Kicking the Brexit can down the road, adopting EU motoring laws, and not doing enough to get rid of EU red tape, Boris has seriously lost his mojo. Something sucked it out of him, and one suspects that thing is sharing his bed every night.

Since losing the architect of Vote Leave and his election success, Boris is a floundering toad, lost in the dark, destroying election manifesto promises, proposing insane taxes on pensioners and shelf stackers alike to the point of destruction.

“I thought Boris was a Tory, but he is actually a Corbynite at heart. Boris is following Jeremy Corbyn to the political grave,” one disillusioned Tory ex-voter revealed.

There is no way in hell anyone in their right mind should vote Tory ever again if they turn back on their manifesto promises. This does not mean anyone should vote Labour either — just don’t vote ever again. Why vote when your vote does not mean a thing?

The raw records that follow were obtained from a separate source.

# Cardiolipin Biosynthesis CL(14:0/18:2(9Z,12Z)/20:3(11Z,14Z,17Z)/16:0) (PW202893)

Organism: Homo sapiens
Category: Metabolic

## Description
Cardiolipin (CL) is an important component of the inner mitochondrial membrane where it constitutes about 20% of the total lipid composition. It is essential for the optimal function of numerous enzymes that are involved in mitochondrial energy metabolism (Wikipedia). Cardiolipin biosynthesis occurs mainly in the mitochondria, but there also exists an alternative synthesis route for CDP-diacylglycerol that takes place in the endoplasmic reticulum. This second route may supplement this pathway. All membrane-localized enzymes are coloured dark green in the image. First, dihydroxyacetone phosphate (or glycerone phosphate) from glycolysis is used by the cytosolic enzyme glycerol-3-phosphate dehydrogenase [NAD(+)] to synthesize sn-glycerol 3-phosphate. Second, the mitochondrial outer membrane enzyme glycerol-3-phosphate acyltransferase esterifies an acyl-group to the sn-1 position of sn-glycerol 3-phosphate to form 1-acyl-sn-glycerol 3-phosphate (lysophosphatidic acid or LPA). Third, the enzyme 1-acyl-sn-glycerol-3-phosphate acyltransferase converts LPA into phosphatidic acid (PA or 1,2-diacyl-sn-glycerol 3-phosphate) by esterifying an acyl-group to the sn-2 position of the glycerol backbone. PA is then transferred to the inner mitochondrial membrane to continue cardiolipin synthesis. Fourth, magnesium-dependent phosphatidate cytidylyltransferase catalyzes the conversion of PA into CDP-diacylglycerol. Fifth, CDP-diacylglycerol--glycerol-3-phosphate 3-phosphatidyltransferase synthesizes phosphatidylglycerophosphate (PGP). Sixth, phosphatidylglycerophosphatase and protein-tyrosine phosphatase dephosphorylates PGP to form phosphatidylglycerol (PG). Last, cardiolipin synthase catalyzes the synthesis of cardiolipin by transferring a phosphatidyl group from a second CDP-diacylglycerol to PG. It requires a divalent metal cation cofactor.

## Reactions among these elements
1. Dihydroxyacetone phosphate + NADH => Glycerol 3-phosphate + NAD; enzyme: Glycerol-3-phosphate dehydrogenase [NAD(+)], cytoplasmic (GPD1)
2. CDP-DG(14:0/18:2(9Z,12Z)) + Glycerol 3-phosphate => PGP(14:0/18:2(9Z,12Z)) + Cytidine monophosphate; enzyme: CDP-diacylglycerol--glycerol-3-phosphate 3-phosphatidyltransferase, mitochondrial
3. Tetradecanoyl-CoA  + Glycerol 3-phosphate => Coenzyme A + LysoPA(14:0/0:0); enzyme: Glycerol-3-phosphate acyltransferase (GPAM), glycerol-3-phosphate acyltransferase
4. LysoPA(14:0/0:0) + Linoleoyl-CoA => Coenzyme A + PA(14:0/18:2(9Z,12Z)); enzyme: 1-Acyl-sn-glycerol-3-phosphate acyltransferase epsilon

## Proteins
Glycerol-3-phosphate dehydrogenase [NAD(+)], cytoplasmic (GPD1, P21695); 1-Acyl-sn-glycerol-3-phosphate acyltransferase epsilon (AGPAT5, Q9NUQ2); Phosphatidate cytidylyltransferase 2 (CDS2, O95674); CDP-diacylglycerol--glycerol-3-phosphate 3-phosphatidyltransferase, mitochondrial (PGS1, Q32NB8); Phosphatidylglycerophosphatase and protein-tyrosine phosphatase 1 (PTPMT1, Q8WUK0); Cardiolipin synthase (CRLS1, Q9UJA2); Glycerol-3-phosphate acyltransferase

## Genes in the diagram
GPAM

## Metabolites
CDP-DG(14:0/18:2(9Z,12Z)); Coenzyme A; Cytidine monophosphate; Cytidine triphosphate; Dihydroxyacetone phosphate; Glycerol 3-phosphate; Hydrogen Ion; Linoleoyl-CoA; LysoPA(14:0/0:0); NAD; NADH; PA(14:0/18:2(9Z,12Z)); PG(16:0/16:0); PGP(14:0/18:2(9Z,12Z)); Phosphate; Pyrophosphate; Tetradecanoyl-CoA ; Water

## References
PMID 16678169, PMID 21173190, PMID 22409430, PMID 16460752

Britain needs profound change from the current political system of two dominating parties, we need a party dedicated to Brexit, and enriching Britain. We need someone to take us out of this malaise of kowtowing to the EU. Delete every single EU directive and law imposed on Britain. Create a Singapore on the Thames, entice businesses from all over the world to open up shop in Britain, stop the fucking illegal Channel crossings, stop the bleeding. Pay British workers a fair wage to pick the tomatoes and get rid of the reliance of paying slave labour wages to EU workers. Increase manufacturing in Britain, when was the last time you saw a ‘Made in Britain’ sticker on a product? If Britain produces reliable, and sturdy products then people across the world will buy them and not that cheap nasty shite from China that breaks after two uses. People are prepared to pay for quality. Britain must export again, we need to up the scale on production, manufacturing and innovation to rival Silicon Valley and China. Open the ports up, build ships, export across the globe, bypass the EU if they continue to mess around with any form of trade deal. Yes, Liz Truss, is doing a wonderful job, but she is not being backed up by anything or anyone else. Britain needs to think like the Empire again, and go forth to conquer global trade with a vengeance. Britain also needs to inculcate a complete British education system and remove those in universities and schools who are trying to remove/re-write/subvert British history. Britons should be proud of their conquering Empire that has long-lost its lustre, however it still lies deep in the British psyche.

If lazy Boris cannot do the job any more, then someone should step up right now because time does not wait for anyone, and there are less than three years till the next election. Boris has lost his mojo completely and he either needs to get his mojo back, or let someone who has a modicum amount of testicles to take his place.

At this current moment, Jeremy Corbyn is in Number 10 Downing Street. Britain is floundering, and the Remainers smell blood. There is a distinct possibility, because of Boris Johnson’s failure to move ahead with Brexit, that Britain may rejoin the EU when future governments win the election unless something drastic is done now. Then Britain will be lost forever.